You can imagine my happy surprise when shopping at a second-hand store, I came upon a stack of DVDs from the “Video Professor” (most famous for his infomercial where he says “Try my Product”). On the covers of the discs was his smiling face, and he promised that he could take me from a novice to a professional on just about anything computer-related. I bought them all.

When I got them home, Matt actually complimented me. Both he and the kids thought it was encouraging that I had taken the initiative to learn at least a modicum of computer technology.

I was anxious to soak up every morsel of the Video Professor's wisdom as I could. I even got up early the next morning to begin my enlightenment process. I grabbed the first DVD, and eagerly approached the television. I just knew I was going to be programming computers in a week.

Problem was, with four different remotes, I couldn't figure out which one turned the DVD player on. After trying, unsuccessfully, to find the correct remote for the DVD, I called Boy. He took the DVD, looked it over and walked from the television set to my laptop and popped a button. Out came what looked like a miniature CD player; he inserted the disk.
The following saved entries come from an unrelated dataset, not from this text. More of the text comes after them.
Citric acid cycle in Enterococcus mundtii crl1656
Subsystem of AGORA2 Enterococcus mundtii crl1656, a genome-scale metabolic model of Enterococcus mundtii crl1656, version 2.01. It holds 8 reactions and 6 genes.

1. Citrate Lyase (CITL), EC 4.1.3.6
   Citrate -> Acetate + Oxaloacetate  (cytosol)
   Genes: IOW_RS0113105 or IOW_RS0113100 or IOW_RS0114455
   Rhea 10763; KEGG R00362; MetaNetX MNXR96731

2. malic enzyme (NAD) (ME1), EC 1.1.1.38
   L-malate + NAD+ -> CO2 + NADH + Pyruvate  (cytosol)
   Genes: IOW_RS0101095
   MetaNetX MNXR3470

3. succinate dehyrdogenase (SUCD4), EC 1.3.99.1
   FADH2 + Ubiquinone-8 <-> FAD + Ubiquinol-8  (cytosol)
   Genes: unknown gene and IOW_RS0115425
   MetaNetX MNXR84240

4. fumarate reductase (FRD2), EC 1.3.99.1
   Fumarate + Menaquinol 8 -> Menaquinone 8 + Succinate  (cytosol)
   Genes: IOW_RS0115425 or (unknown gene and IOW_RS0106425 and unknown genes and IOW_RS0115425)
   MetaNetX MNXR26704

5. succinate dehydrogenase (SUCD1), EC 1.3.5.2
   FAD + Succinate <-> FADH2 + Fumarate  (cytosol)
   Genes: (unknown gene and IOW_RS0115425 and unknown gene) or IOW_RS0106425
   MetaNetX MNXR82874

6. fumarate reductase (FRD3), EC 1.3.99.1
   2-Demethylmenaquinol 8 + Fumarate -> 2-Demethylmenaquinone 8 + Succinate  (cytosol)
   Genes: IOW_RS0115425 or unknown genes and IOW_RS0106425 and unknown genes and IOW_RS0115425)
   MetaNetX MNXR69006

7. succinate dehydrogenase (irreversible) (SUCDi), EC 1.3.5.2
   Ubiquinone-8 + Succinate -> Fumarate + Ubiquinol-8  (cytosol)
   Genes: IOW_RS0115425 or unknown genes and IOW_RS0106425 and unknown genes or (IOW_RS0115425 and unknown gene)
   MetaNetX MNXR69008

8. fumarate reductase (FRD7), EC 1.3.99.1
   Fumarate + Ubiquinol-8 -> Ubiquinone-8 + Succinate  (cytosol)

Genes: IOW_RS0113105, IOW_RS0113100, IOW_RS0114455, IOW_RS0115425, IOW_RS0106425, IOW_RS0101095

I had no idea my computer had that - I was learning already! Turns out, the disks weren't meant for television viewing as the next thing I knew, the Professor was smiling at me from my computer.

Boy looked at me and said, “Good luck, mom. You're going to need it.” In my mind, all I could think of was how proud I was going to be when I was designing Web sites and zipping around the Internet like a pro.

It's a good thing I'm an optimist.

I decided that my first lesson was going to be, “Learn the Internet.” After the prescription debacle, I figured that would probably be a good place to start.

About five minutes into the presentation, I started getting bored. I looked at my watch and noticed that it was almost 4 p.m. I should be thinking about getting dinner ready.

At about 4:03, I began to wonder if I'd taken anything out of the freezer. A few minutes later, I thought I'd better check to be sure there was something to cook. While I was in the kitchen, I figured I'd better put some baked potatoes in. Then I remembered that I didn't have any fresh vegetables, so I took another dive into the freezer.

When I got back, the Professor was saying “so now you know the danger signs.” Wait, what? What are the danger signs? Oh, no, I'd missed something vitally important. I may not be technologically inclined, but my ears perk right up when the word danger is thrown around.

Desperately, I tried to rewind. Of course, I couldn't figure out how. When you think about it, if I had no idea I had a CD disky thingy in my computer, I pretty much had a zero chance of knowing how to rewind it.

I hung my head and headed back to the kitchen to fix dinner and quickly forgot all about Internet danger signs.

The next day, the Professor was going to teach me to navigate my computer's file system. I can't remember why he said it was important, but he seemed to think that it was. I got a pen and a piece of paper to take notes.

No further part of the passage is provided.